The move to London didn’t dramatically change her taste in men in the way that she thought it might, in fact it’s had the opposite effect.
“It’s funny, I had this idea that I’d move to London to try and hook up with these kind of flash digital designer guys with fixie bikes and neon caps and stuff. But actually, I gravitate towards Irish lads when I’m the UK.
“It’s so weird. Suddenly, I’m on Tinder looking for lads in GAA jerseys that I would never touch here. I don’t know what it is. You become very nationalistic when you move away. It’s all national anthems and coddle until you get home to Ireland.
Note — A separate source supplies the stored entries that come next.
kcat in Streptomyces sp.: 0.858 s-1 for acetyl-CoA (pH 8.0, 30°C) [Zhang 2012]; 0.922 s-1 for spermidine (pH 8.0, 30°C) [Zhang 2012]; 1.358 s-1 for D-glucosamine 6-phosphate (pH 8.0, 30°C) [Zhang 2012]; 1.86 s-1 for spermine (pH 8.0, 30°C) [Zhang 2012]; 3.953 s-1 for poly-L-lysine (pH 8.0, 30°C) [Zhang 2012]
kcat/KM in Streptomyces sp.: 2.76 mM-1 s-1 for spermidine (pH 8.0, 30°C) [Zhang 2012]; 4.6 mM-1 s-1 for poly-L-lysine (pH 8.0, 30°C) [Zhang 2012]; 8.63 mM-1 s-1 for spermine (pH 8.0, 30°C) [Zhang 2012]; 13.17 mM-1 s-1 for acetyl-CoA (pH 8.0, 30°C) [Zhang 2012]; 24 mM-1 s-1 for D-glucosamine 6-phosphate (pH 8.0, 30°C) [Zhang 2012]
pH optimum in Streptomyces sp.: 7.5 [Zhang 2012]
pH range in Streptomyces sp.: 6 (about 50% of maximum activity) [Zhang 2012]
Temperature optimum in Streptomyces sp.: 28 °C [Zhang 2012]
Temperature range in Streptomyces sp.: 15 °C (about 50% of maximum activity) [Zhang 2012]
Crystal structure in Streptomyces sp.: molecular modeling of structure. Both spermidine and spermine should bind at unique position with high specificity [Zhang 2012]
Cloning in Streptomyces sp.: expression in Escherichia coli [Zhang 2012]
Natural substrates and products in Vibrio cholerae: 3 acetyl-CoA + 2 spermine -> 3 CoA + N1-acetylspermine + N1,N12-diacetylspermine [Filippova 2015a, Filippova 2015b]; 3 acetyl-CoA + spermidine -> 3 CoA + N1,N4,N8-triacetylspermidine [Filippova 2015a, Filippova 2015b]
Substrates and products in Vibrio cholerae: spermine and spermidine are the preferential substrates, no activity with cadaverine. Conformational differences between enzyme SpeG ligand-free and liganded structures, allosteric substrate binding site structure, overview [Filippova 2015a]; substrate-induced allosteric change of quaternary structure of spermidine N-acetyltransferase SpeG, overview [Filippova 2015b]
Cofactors in Vibrio cholerae: acetyl-CoA (cofactor-binding site structure, overview. The beta-bulge formed by the beta4 and beta5 parallel strands is where the pantotheine moiety of AcCoA is located in the active site, characteristic for members of the GNAT superfamily. The pantothenate moiety forms hydrogen bonds with two conserved residues Ile87 and Ile89) [Filippova 2015a]; acetyl-CoA [Filippova 2015b]
KM in Vibrio cholerae: allosteric substrate binding, polyamine allosteric site structure, complex enzyme behavior, it exhibits sigmoidal curves and substrate inhibition, bireactant random steady-state kinetic mechanism, detailed non-linear regression kinetic analysis, overview [Filippova 2015a]; allosteric substrate binding, bireactant random steady-state kinetic mechanism [Filippova 2015b]
Function in Vibrio cholerae: evolution (the enzyme is a member of the Gcn5-related N-acetyltransferase superfamily) [Filippova 2015a]; metabolism (the enzyme is involved in regulation of polyamine levels in bacteria during pathogenesis) [Filippova 2015a]; enzyme SpeG forms dodecamers in solution and in crystals, three-dimensional structure in several ligand-free and liganded structures, the enzyme occurs in open and closed conformations, overview. Conserved residue Tyr134 is proposed to function as the general acid to protonate the thiolate anion of CoA after transfer of the acetyl group to the substrate [Filippova 2015a]; physiological function (the enzyme catalyzes the initial step in the degradation of polyamines and is a critical enzyme for determining the polyamine concentrations in bacteria) [Filippova 2015a]; evolution (the enzyme is a member of the Gcn5-related N-acetyltransferase superfamily. The open and intermediate states of ligand-free enzyme have a unique open dodecameric ring. The SpeG dodecamer is asymmetric except for the one 2fold axis and is unlike any known dodecameric structure. The SpeG dodecamer is conserved in different bacterial species, structure analysis and comparisons, overview) [Filippova 2015b]; physiological function (enzyme SpeG has an allosteric polyamine-binding site and acetylating polyamines regulate their intracellular concentrations) [Filippova 2015b]
Subunits in Vibrio cholerae: dodecamer (three-dimensional structure in several ligand-free and ligand-bound structures, overview. The enzyme monomer has a mixed alpha/beta architecture) [Filippova 2015a]; the enzyme occurs in open and closed conformations [Filippova 2015a]; dodecamer (substrate-induced allosteric change of quaternary structure of spermidine N-acetyltransferase SpeG, overview. The enzyme possesses unique open dodecameric state exists in solution) [Filippova 2015b]
LSM10 (LSM10, U7 small nuclear RNA associated)
Signalling relations curated in SPIKE. Organism: Homo sapiens.

Member of: U7 snRNP-specific Sm core complex (complex)
Interacts with: CASP4 (Y2H) [PMID 17145710]; LSM3 (IP) [PMID 16189514]
Effects on cell and tissue processes:
- BACH1 protein affects the reaction [Hydrogen Peroxide results in decreased alkaline phosphatase activity], in Bone and Bones, Cell Line (PMID 31194955)
- BACH1 protein promotes the reaction [Hydrogen Peroxide results in decreased alkaline phosphatase activity], in Bone and Bones, Cell Line (PMID 31194955)
- Hydrogen Peroxide results in decreased alkaline phosphatase activity, in Bone and Bones, Cell Line (PMID 31194955)
- NFE2L2 protein affects the reaction [BACH1 protein affects the reaction [Hydrogen Peroxide results in decreased alkaline phosphatase activity]], in Bone and Bones, Cell Line (PMID 31194955)
- [Glucose co-treated with Hydrogen Peroxide] results in decreased aminopeptidase activity, in Insulin-Secreting Cells, Cell Line, Tumor (PMID 34225579)
- Hydrogen Peroxide results in decreased AMP-activated protein kinase activity, in Aorta, Myocytes, Smooth Muscle, Cell Line (PMID 29499335)
- Hydrogen Peroxide results in increased apoptotic nuclear changes, in Stromal Cells, Cell Line, Tumor (PMID 31369745)
- 3-methyladenine inhibits the reaction [procyanidin B2 inhibits the reaction [Hydrogen Peroxide results in increased apoptotic process]], in Ovarian Follicle, Granulosa Cells, Cells, Cultured (PMID 27057282)
- Acetylcysteine inhibits the reaction [Hydrogen Peroxide results in increased apoptotic process], in Tumor Cells, Cultured (PMID 15135655)
- BACH1 protein affects the reaction [Hydrogen Peroxide results in increased apoptotic process], in Bone and Bones, Cell Line (PMID 31194955)
- baicalin inhibits the reaction [Hydrogen Peroxide results in increased apoptotic process], in Liver, Cell Line (PMID 29031535)
- Cystamine inhibits the reaction [Hydrogen Peroxide results in increased apoptotic process], in Tumor Cells, Cultured (PMID 15135655)
- Dinoprostone inhibits the reaction [SIRT1 mutant form promotes the reaction [Hydrogen Peroxide results in increased apoptotic process]], in Kidney Medulla, Cells (PMID 20335659)
- FOXO1 protein affects the reaction [procyanidin B2 inhibits the reaction [Hydrogen Peroxide results in increased apoptotic process]], in Ovarian Follicle, Granulosa Cells, Cells, Cultured (PMID 27057282)
- Gliclazide inhibits the reaction [Hydrogen Peroxide results in increased apoptotic process], in Cell Line, Insulin-Secreting Cells (PMID 12646174)
- Glutathione inhibits the reaction [Hydrogen Peroxide results in increased apoptotic process], in Tumor Cells, Cultured (PMID 15135655)
- GPI 1046 inhibits the reaction [Hydrogen Peroxide results in increased apoptotic process], in Neurons, Cell Line, Tumor (PMID 11132921)
- GSTA4 protein inhibits the reaction [Hydrogen Peroxide results in increased apoptotic process], in Islets of Langerhans, Endothelial Cells, Cell Line (PMID 15064094)
- Hydrogen Peroxide promotes the reaction [4-(5-(4-chlorophenyl)-3-(trifluoromethyl)-1H-pyrazol-1-yl)benzenesulfonamide results in increased apoptotic process], in Kidney Medulla, Cells (PMID 20335659)
- Hydrogen Peroxide results in increased apoptotic process, in Tumor Cells, Cultured (PMID 15135655)
- Hydrogen Peroxide results in increased apoptotic process, in Cell Line, Insulin-Secreting Cells (PMID 12646174)
- Hydrogen Peroxide results in increased apoptotic process, in Islets of Langerhans, Endothelial Cells, Cell Line (PMID 15064094)
- Hydrogen Peroxide results in increased apoptotic process, in Neurons, Cell Line, Tumor (PMID 11132921, 12642403)
- Hydrogen Peroxide results in increased apoptotic process, in NIH 3T3 Cells (PMID 10843682, 12642403)
- Hydrogen Peroxide results in increased apoptotic process, in Kidney Medulla, Cells (PMID 20335659)
- Hydrogen Peroxide results in increased apoptotic process, in Testis, Spermatogonia (PMID 24239781)
- Hydrogen Peroxide results in increased apoptotic process, in Testis, Spermatocytes (PMID 24239781)
- Hydrogen Peroxide results in increased apoptotic process, in Myoblasts, Cell Line (PMID 24040102)
- Hydrogen Peroxide results in increased apoptotic process, in Pulmonary Alveoli, Epithelial Cells, Cell Line (PMID 11306433, 22138401)
- Hydrogen Peroxide results in increased apoptotic process, in Ovarian Follicle, Granulosa Cells, Cells, Cultured (PMID 27057282)
- Hydrogen Peroxide results in increased apoptotic process, in Liver, Cell Line (PMID 29031535)
- Hydrogen Peroxide results in increased apoptotic process, in Bone and Bones, Cell Line (PMID 31194955)
- Hydrogen Peroxide results in increased apoptotic process, in Hippocampus, Cell Line, Transformed (PMID 26447207)
- Hydrogen Peroxide results in increased apoptotic process, in Organ of Corti, Cell Line, Transformed (PMID 34228970)
- NAD inhibits the reaction [Hydrogen Peroxide results in increased apoptotic process], in Myoblasts, Cell Line (PMID 24040102)
- naringin inhibits the reaction [Hydrogen Peroxide results in increased apoptotic process], in Tumor Cells, Cultured (PMID 15135655)
- NFE2L2 protein affects the reaction [BACH1 protein affects the reaction [Hydrogen Peroxide results in increased apoptotic process]], in Bone and Bones, Cell Line (PMID 31194955)
- Niacinamide promotes the reaction [Hydrogen Peroxide results in increased apoptotic process], in Myoblasts, Cell Line (PMID 24040102)
- procyanidin B2 inhibits the reaction [Hydrogen Peroxide results in increased apoptotic process], in Ovarian Follicle, Granulosa Cells, Cells, Cultured (PMID 27057282)
- Quercetin inhibits the reaction [Hydrogen Peroxide results in increased apoptotic process], in Pulmonary Alveoli, Epithelial Cells, Cell Line (PMID 22138401)
- Resveratrol inhibits the reaction [Hydrogen Peroxide results in increased apoptotic process], in Myoblasts, Cell Line (PMID 24040102)
- SIRT1 mutant form promotes the reaction [Hydrogen Peroxide results in increased apoptotic process], in Kidney Medulla, Cells (PMID 20335659)
- Tacrolimus inhibits the reaction [Hydrogen Peroxide results in increased apoptotic process], in Neurons, Cell Line, Tumor (PMID 11132921, 12642403)
- TXNIP promotes the reaction [Hydrogen Peroxide results in increased apoptotic process], in NIH 3T3 Cells (PMID 10843682)
- ursodoxicoltaurine inhibits the reaction [Hydrogen Peroxide results in increased apoptotic process], in Liver, Cell Line (PMID 29031535)
- V 10367 inhibits the reaction [Hydrogen Peroxide results in increased apoptotic process], in Neurons, Cell Line, Tumor (PMID 12642403)
- 9-(2-hydroxy-3-nonyl)adenine promotes the reaction [Hydrogen Peroxide results in increased autophagosome], in Coronary Vessels, Muscle Cells (PMID 24912985)
- Hydrogen Peroxide results in increased autophagosome, in Coronary Vessels, Muscle Cells (PMID 24912985)
- DCTN2 protein inhibits the reaction [Hydrogen Peroxide results in increased autophagosome maturation], in Coronary Vessels, Muscle Cells (PMID 24912985)
- Hydrogen Peroxide results in increased autophagosome maturation, in Coronary Vessels, Muscle Cells (PMID 24912985)
- leupeptin promotes the reaction [Hydrogen Peroxide results in increased autophagosome maturation], in Coronary Vessels, Muscle Cells (PMID 24912985)
- spautin-1 inhibits the reaction [Hydrogen Peroxide results in increased autophagosome maturation], in Coronary Vessels, Muscle Cells (PMID 24912985)
- BACH1 protein affects the reaction [Hydrogen Peroxide results in decreased bone mineralization], in Bone and Bones, Cell Line (PMID 31194955)
- Hydrogen Peroxide results in decreased bone mineralization, in Bone and Bones, Cell Line (PMID 31194955)
- NFE2L2 protein affects the reaction [BACH1 protein affects the reaction [Hydrogen Peroxide results in decreased bone mineralization]], in Bone and Bones, Cell Line (PMID 31194955)
- [Mimosine results in decreased cell cycle] which results in increased abundance of Hydrogen Peroxide, in Fibroblasts, Cells, Cultured (PMID 15550384)
- Acetylcysteine inhibits the reaction [FKBP4 protein affects the reaction [Hydrogen Peroxide results in increased cell death]], in Embryo, Mammalian, Fibroblasts (PMID 20713718)
- ESR2 gene mutant form inhibits the reaction [polydatin inhibits the reaction [Hydrogen Peroxide results in increased cell death]], in Myoblasts, Cell Line (PMID 24361291)
- ESR2 gene mutant form inhibits the reaction [pterostilbene inhibits the reaction [Hydrogen Peroxide results in increased cell death]], in Myoblasts, Cell Line (PMID 24361291)
- ESR2 gene mutant form inhibits the reaction [Resveratrol inhibits the reaction [Hydrogen Peroxide results in increased cell death]], in Myoblasts, Cell Line (PMID 24361291)
- FKBP4 protein affects the reaction [Hydrogen Peroxide results in increased cell death], in Embryo, Mammalian, Fibroblasts (PMID 20713718)
- Fulvestrant inhibits the reaction [polydatin inhibits the reaction [Hydrogen Peroxide results in increased cell death]], in Myoblasts, Cell Line (PMID 24361291)
- Fulvestrant inhibits the reaction [pterostilbene inhibits the reaction [Hydrogen Peroxide results in increased cell death]], in Myoblasts, Cell Line (PMID 24361291)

There’s something familiar about Irish men when you’re away as well. Then when I’m in Ireland, I lose all respect for them basically.”
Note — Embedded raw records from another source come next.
- [Cadmium Chloride results in increased abundance of Cadmium] which results in increased expression of RAP1GAP2 mRNA (PMID 37236586)
- [Cadmium Chloride results in increased abundance of Cadmium] which results in increased expression of RAPGEF1 mRNA (PMID 37236586)
- [Cadmium Chloride results in increased abundance of Cadmium] which results in decreased expression of RAPGEF6 mRNA (PMID 37236586)
- [Cadmium Chloride results in increased abundance of Cadmium] which results in increased expression of RAPH1 mRNA (PMID 37236586)
- [Cadmium Chloride results in increased abundance of Cadmium] which results in decreased expression of RARA mRNA (PMID 28111341)
- [Cadmium Chloride results in increased abundance of Cadmium] which results in increased expression of RARG mRNA (PMID 37236586)
- [Cadmium Chloride results in increased abundance of Cadmium] which results in decreased expression of RARS2 mRNA (PMID 37236586)
- [Cadmium Chloride results in increased abundance of Cadmium] which results in decreased expression of RASA2 mRNA (PMID 37236586)
- [Cadmium Chloride results in increased abundance of Cadmium] which results in increased expression of RASA4 mRNA (PMID 37236586)
- [Cadmium Chloride results in increased abundance of Cadmium] which results in decreased expression of RASAL2 mRNA (PMID 37236586)
- [Tetradecanoylphorbol Acetate co-treated with [Cadmium Chloride results in increased abundance of Cadmium]] affects the expression of RASAL3 mRNA (PMID 31904401)
- [Cadmium Chloride results in increased abundance of Cadmium] which results in decreased expression of RASGEF1B mRNA (PMID 37325564)
- [Cadmium Chloride results in increased abundance of Cadmium] which results in increased expression of RASIP1 mRNA (PMID 37236586)
- [Cadmium Chloride results in increased abundance of Cadmium] which results in increased expression of RASL11B mRNA (PMID 37236586)
- [Cadmium Chloride results in increased abundance of Cadmium] which results in decreased expression of RASSF1 mRNA (PMID 37236586)
- [Cadmium Chloride results in increased abundance of Cadmium] which results in increased expression of RASSF5 mRNA (PMID 28111341)
- [Cadmium Chloride results in increased abundance of Cadmium] which results in increased expression of RASSF6 mRNA (PMID 37236586)
- [Cadmium Chloride results in increased abundance of Cadmium] which results in increased expression of RASSF7 mRNA (PMID 37236586)
- [Cadmium Chloride results in increased abundance of Cadmium] which results in decreased expression of RB1 mRNA (PMID 37236586)
- [Cadmium Chloride results in increased abundance of Cadmium] which results in increased expression of RBBP7 mRNA (PMID 37325564)
- [Cadmium Chloride results in increased abundance of Cadmium] which affects the expression of RBBP8 mRNA (PMID 37236586)
- [Cadmium Chloride results in increased abundance of Cadmium] which results in increased expression of RBBP9 mRNA (PMID 37325564)
- [Cadmium Chloride results in increased abundance of Cadmium] which results in increased expression of RBCK1 mRNA (PMID 37236586)
- [Cadmium Chloride results in increased abundance of Cadmium] which results in decreased expression of RBFOX2 mRNA (PMID 37236586)
- [Cadmium Chloride results in increased abundance of Cadmium] which results in increased expression of RBL2 mRNA (PMID 28111341, 37236586)
- [Cadmium Chloride results in increased abundance of Cadmium] which results in decreased expression of RBM15 mRNA (PMID 37236586)
- [Cadmium Chloride results in increased abundance of Cadmium] which results in increased expression of RBM25 mRNA (PMID 37236586)
- [Cadmium Chloride results in increased abundance of Cadmium] which results in increased expression of RBM3 mRNA (PMID 37325564)
- [Cadmium Chloride results in increased abundance of Cadmium] which results in increased expression of RBM34 mRNA (PMID 37325564)
- [Cadmium Chloride results in increased abundance of Cadmium] which results in decreased expression of RBM42 mRNA (PMID 37236586)
- [Cadmium Chloride results in increased abundance of Cadmium] which results in decreased expression of RBM45 mRNA (PMID 37236586)
- [Cadmium Chloride results in increased abundance of Cadmium] which results in decreased expression of RBM46 mRNA (PMID 37236586)
- [Cadmium Chloride results in increased abundance of Cadmium] which results in decreased expression of RBM5 mRNA (PMID 37325564)
- [Cadmium Chloride results in increased abundance of Cadmium] which results in increased expression of RBM6 mRNA (PMID 28111341)
- [Cadmium Chloride results in increased abundance of Cadmium] which results in decreased expression of RBM7 mRNA (PMID 37236586)
- [Cadmium Chloride results in increased abundance of Cadmium] which results in increased expression of RBMX mRNA (PMID 37236586)
- [Cadmium Chloride results in increased abundance of Cadmium] which results in increased expression of RBP2 mRNA (PMID 37325564)
- [Cadmium Chloride results in increased abundance of Cadmium] which results in decreased expression of RBP4 protein (PMID 32935165)
- [Cadmium Chloride results in increased abundance of Cadmium] which results in decreased expression of RBPJ mRNA (PMID 37236586)
- [Cadmium Chloride results in increased abundance of Cadmium] which results in decreased expression of RBPMS mRNA (PMID 37236586)
- [Cadmium Chloride results in increased abundance of Cadmium] which results in decreased expression of RCAN1 mRNA (PMID 37325564)
- [Cadmium Chloride results in increased abundance of Cadmium] which results in decreased expression of RCAN2 mRNA (PMID 37325564)
- [Cadmium Chloride results in increased abundance of Cadmium] which results in decreased expression of RCAN3 mRNA (PMID 37236586)
- [Cadmium Chloride results in increased abundance of Cadmium] which results in decreased expression of RCBTB1 mRNA (PMID 37236586)
- [Cadmium Chloride results in increased abundance of Cadmium] which results in increased expression of RCBTB2 mRNA (PMID 37236586)
- [Cadmium Chloride results in increased abundance of Cadmium] which results in decreased expression of RCC1 mRNA (PMID 37236586)
- [Cadmium Chloride results in increased abundance of Cadmium] which results in decreased expression of RCC2 mRNA (PMID 37236586)
- [Cadmium Chloride results in increased abundance of Cadmium] which results in decreased expression of RCHY1 mRNA (PMID 37236586)
- [Cadmium Chloride results in increased abundance of Cadmium] which results in decreased expression of RCL1 mRNA (PMID 37236586)
- [Cadmium Chloride results in increased abundance of Cadmium] which results in decreased expression of RCN3 mRNA (PMID 37325564)
- [Cadmium Chloride results in increased abundance of Cadmium] which results in decreased expression of RCOR1 mRNA (PMID 37236586)
- [Cadmium Chloride results in increased abundance of Cadmium] which results in decreased expression of RCSD1 mRNA (PMID 37325564)
- [Cadmium Chloride results in increased abundance of Cadmium] which results in increased expression of RD3 mRNA (PMID 37236586)
- [Cadmium Chloride results in increased abundance of Cadmium] which results in decreased expression of RDM1 mRNA (PMID 37325564)
- [Cadmium Chloride results in increased abundance of Cadmium] which results in increased expression of REEP2 mRNA (PMID 28111341)
- [Cadmium Chloride results in increased abundance of Cadmium] which results in decreased expression of REEP3 mRNA (PMID 37236586)
- [Cadmium Chloride results in increased abundance of Cadmium] which results in increased expression of REEP6 mRNA (PMID 28111341)
- [Cadmium Chloride results in increased abundance of Cadmium] which affects the localization of RELA protein (PMID 32917723)
- [Cadmium Chloride results in increased abundance of Cadmium] which results in increased phosphorylation of RELA protein (PMID 37022104)
- [Copper co-treated with Lead co-treated with Cadmium co-treated with Zinc co-treated with Mercury co-treated with Chromium co-treated with Manganese co-treated with Nickel] results in increased expression of RELA protein (PMID 28035397)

Not that there’s much time for dating anyway. There’s the mammoth tour, the podcasts, a book for Penguin that’s to be released next year and a second series of Clear History on RTÉ 2 that starts airing on February 17.
“Clear History is a comedy panel show, we did it last year. Kevin McGahern hosts it and he’s the funniest man alive. In the first series it was Colin Murphy and me but then Colin didn’t want to do it this year, so Jason Byrne was stepping in.
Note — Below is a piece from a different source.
Intracellular signaling involved in cardioprotective response stimulated by ischemic preconditioning (PreC) in cardiac cells
Recent Advances in Pharmacological and Non-Pharmacological Strategies of Cardioprotection. Afonso Caricati-Neto, et al. Int J Mol Sci. 2019 Aug;20(16):4002. PMC6720817, Figure 3

Intracellular signaling involved in cardioprotective response stimulated by ischemic preconditioning (PreC) in cardiac cells. This figure illustrates that PreC activates cellular survival pathways mediated by PI3K/Akt and increases cytosolic levels of NO in cardiac cells. NO activates intracellular signaling pathway mediated by GC/cGMP/PKG and stimulates the opening of mKATP by decreasing mitochondrial Ca2+ overload. These cellular responses attenuate cytosolic Ca2+ overload, reduce the formation of free radicals, prolonged opening of MPTP channels, and increase ATP production, attenuating excitation-contraction decoupling, and thus reducing the incidence of severe arrhythmias and cellular death. The arrows represent activation signal and “T” bars represent inhibition signal.

Automatic matches of the figure's words to Homo sapiens gene names (unchecked): SRC, EGFR, GSK3B, BAD, BAX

“When they asked me I wasn’t sure I was going to do it but I’d never worked with Jason properly and I’ve always been a fan of his, so I said yes. It was so much fun to record. The three of us just laughed, and laughed I’d do it again in a heartbeat.”

With a schedule so full, lots of travel and with so many tour dates still ahead of her I wonder if Joanne is exhausted.
“Not yet but speak to me again in about a month. I have the whole of July off. I’m going to Portugal for a month to write my book.” I point out that that’s not actually time off and she laughs.
“I know, yes. I feel like it is, but it’s not. Writing the book is a different muscle though. I feel like it will be less physically taxing. Stand-up is tough going and writing is much more enjoyable. The book isn’t an autobiography or anything. It’s personal essays on life basically. It’s not like, ‘I was born in such and such.’ It’s not one of those, of course it’s not, I’ll never tell anyone when I was born. I was born in none of your f*cking business!”
I let Joanne go, she has a show tonight and one almost every night until May. Not that she finds that daunting in any way, she loves it, you can feel the energy bouncing off her.
May sees the start of the UK leg of the tour and because the venues are bigger there are more breaks between the shows so it’s slightly less taxing.
“The plan is to try and make a dent in the UK market, which I feel I am doing now.”
I laugh and point out that four nights in the Palladium and a night in the Apollo is more than a dent. She laughs at herself.
“No, you’re right, you’re dead f*cking right.”